Money Plane

by Alan Rapp on June 4, 2021

in Home Video

  • Title: Money Plane
  • IMDb: link

“You want to bet on a dude fucking an alligator? Money Plane!”

Money Plane movie reviewMoney Plane is your typical B-movie action flick about thieves forced to take an impossible job. After the movie’s opening heist goes bad, their backer (Kelsey Grammer) pushes the group into robbing a casino plane full of criminals wagering on anything dumb and/or repulsive. Led by Adam “Edge” Copeland, the team consists of Katrina Norman, Patrick Lamont Jr., and Andrew Lawrence with Thomas Jane as back-up. The modest budget and odd plot twists (some of which make absolutely no sense) are, I guess, to be expected from a movie called Money Plane.

When low-budget films work it’s often on the charisma of its cast or the cleverness of its plot helping to overcome other deficiencies. Sadly, the cast gets no help from the screenplay. Some of the casting works. WWE Superstar Edge does all right for himself in the starring role, and his size is an advantage to several scenes (including the close-quarters fight inside of the plane’s cockpit). I also enjoyed Norman as the team’s resident ass-kicker. And Grammer is obviously enjoying himself playing the film’s heavy. Sadly, the rest of the cast is mostly forgettable.
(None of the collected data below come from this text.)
Predicted targets, score 80 to 90 (362):
HTR1E, FAM107B, INO80D, UBAP1L, GPATCH11, JAKMIP2, LOC610164, TASOR, H2AZ2, MED6, MEIS3, VCF1, PDZD7, BCDIN3D, ERBB4, NAALADL2, GATA3, FBXO7, C31H21orf91, BICD2, SLC35E1, SOCS2, CEP120, RUFY3, STARD13,
SLC60A1, POLR3G, CFAP43, MAP1LC3B, DMXL2, LMO3, ATP6V1E1, CYSLTR2, HECTD1, NDRG4, TCHP, ATP1B1, POGLUT3, ADHFE1, FBXO32, DOC2A, ANKRD12, RLIM, C1H18orf54, ULK2, KLHL28, KCTD8, RASGEF1C, MXI1, CLSTN3,
GPC5, MAPK10, CEP170, RPRD2, ALAD, NIPSNAP2, LRP1B, BAZ1A, ATP6V1B2, DNAAF19, PLEKHA7, VEGFA, MED23, PSD3, DIAPH1, CRYGS, CHRM5, FOXJ3, ADCY9, AZI2, CILK1, SNX27, MAPK8, KRT222, NAP1L1,
CD300E, SATB2, ERCC6, THAP5, LRRTM4, ATG4A, ZNF793, HORMAD1, TRAK2, TMTC4, VSTM2A, ETFRF1, CYP2E1, PAK6, FGF14, LANCL3, SUV39H1, ATRN, LRRC8C, MACIR, KCNN3, DIS3, UBE2D1, RALGPS1, TRIM32,
TPP2, SCN2A, CSRNP2, DOP1A, PLEKHG1, TPD52L3, BPNT2, BCL9, GABRA6, SHISAL2B, SLC16A14, SOWAHA, DDX10, TRPC4, CPPED1, WASF2, BLOC1S2, BLID, VPS26B, CHCHD6, PARP6, TRIM44, DZIP1, BTF3L4, PARD3B,
TRDMT1, EPHA6, FAAP24, MEF2C, MFAP3L, ATP8B1, LOC100688626, TRIM23, VSIG10, RAB6A, STX16, SLC35F1, GABRA5, RNF144B, RAB27B, GRIA4, RPP38, CPSF2, ARHGEF38, EDIL3, CDH12, BOC, BMPER, LIN54, PXDNL,
LOC611915, ADAM22, TOMM34, TAB3, ZNF74, CYBRD1, ADPGK, FAM168A, GNG10, ITPRID2, PLD5, CSTF3, METTL23, STRAP, PCDH9, MCU, RBMX, ABHD13, UBE4A, ZNF772, LOC102153942, TINAG, BLTP3A, HNRNPUL1, CLIC2,
ST3GAL6, LPCAT1, CDC14B, LRGUK, YAE1, HYAL2, CCNT2, INTS4, PDK4, CTH, UGDH, NBEAL1, GPR155, MSANTD2, CDC42SE2, EFR3A, ZFHX3, EIF3J, ALG2, NOCT, PLAGL2, CNTNAP2, DNAH7, LMX1A, PLPPR4,
PDPK1, C13H8orf76, ARFGEF3, DDX3X, FBN1, TRMT9B, EEF1A1, UHRF1, WDFY3, PRKCI, SPTBN1, SPECC1, RARB, IBTK, DCPH1, TSLIG3A, ALCAM, ABRA, EXOC5, COL2A1, HMBOX1, CNTN6, PTAR1, UBL3, PRLR,
RABGEF1, PTPN4, LRRC8B, CNTN1, ABL2, CEP85L, MOBP, DYNC1I2, SLC35E2, MX2, ABCC9, RNF212B, SRGAP3, VGLL4, PTGER2, NLGN4X, MECR, ASH1L, PRKD3, RGS9BP, ABI2, MRPL53, ACSL1, LRRC2, LOC106559928,
IGFBP4, HPS3, MTHFSD, TMX3, TRPC6, SCARB1, PUM1, KLHL23, ABCA1, JPH1, SYT10, UBA2, SORT1, PDGFD, NLK, PARP8, NPY2R, SMAD5, NHSL1, PKP2, CHD6, ZNF277, NCOR1, VDAC2, MBLAC2,
TMEM100, ZC3H12C, CEP15, PDK1, RNF166, HIC2, ICOS, MTX3, NHLRC2, RHOT1, SPMIP2, SLC38A1, LOC479185, ZNF804B, TAF8, ADAM28, MYBL1, SIPA1L1, IRAG1, MXD1, SLC35G2, GNAO1, MTHFD2, ACTA1, ZBTB47,
LOC102153707, TMEM14C, LOC478184, MOV10, LBH, TMEM135, FAP, SNX3, FGFR1, EVI2B, POGLUT1, RAC2, YBX3, ZNF451, TRMT6, CBL, ARK2N, VPS37A, COPS2, RAB23, REST, LOC489516, GFRA1, SH2D1B, C33H3orf38,
PLAG1, PARN, ELF2, ALDH1A3, TRIM45, APOLD1, GRIK2, CAMK1D, CENATAC, FAF2, SEMA3A, ZNF24, ADO, MAP3K5, PAX9, TAOK3, LOC102156193, TRIM16, LOC481033, ITGB8, PLSCR4, SULT1C3, TMEM87A, PDE10A, GPR146,
NCK1, LONRF3, LOC484559, UBE2Q1, TMEM169, NAV3, EDF1, IFGGB1, SPINK2, MS4A14, KCNH5, NDUFA1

Money Plane knows what it is, and at 82 minutes the film doesn’t overstay it’s welcome. That’s more than I can say of many blockbusters. The film from, directed by, and starring the Lawrence brothers in various roles, is a cheap action flick with plot, character and pacing issues that at times still manages a bit of B-movie charm despite the deficiencies it is working with. Much of plot, starting with the ridiculous idea of the plane in the first place, is awkward, almost none of the twists (or the amazing number of faceless soldiers featured in the film’s third act) make sense, and the heist itself is lackluster compared to what fans of the genre are used to. It’s far from a good film, and isn’t quite cheesy enough to make it a guilty pleasure, but for a straight-to-video release starring a professional wrestler it’s also not the complete trainwreck I was expecting.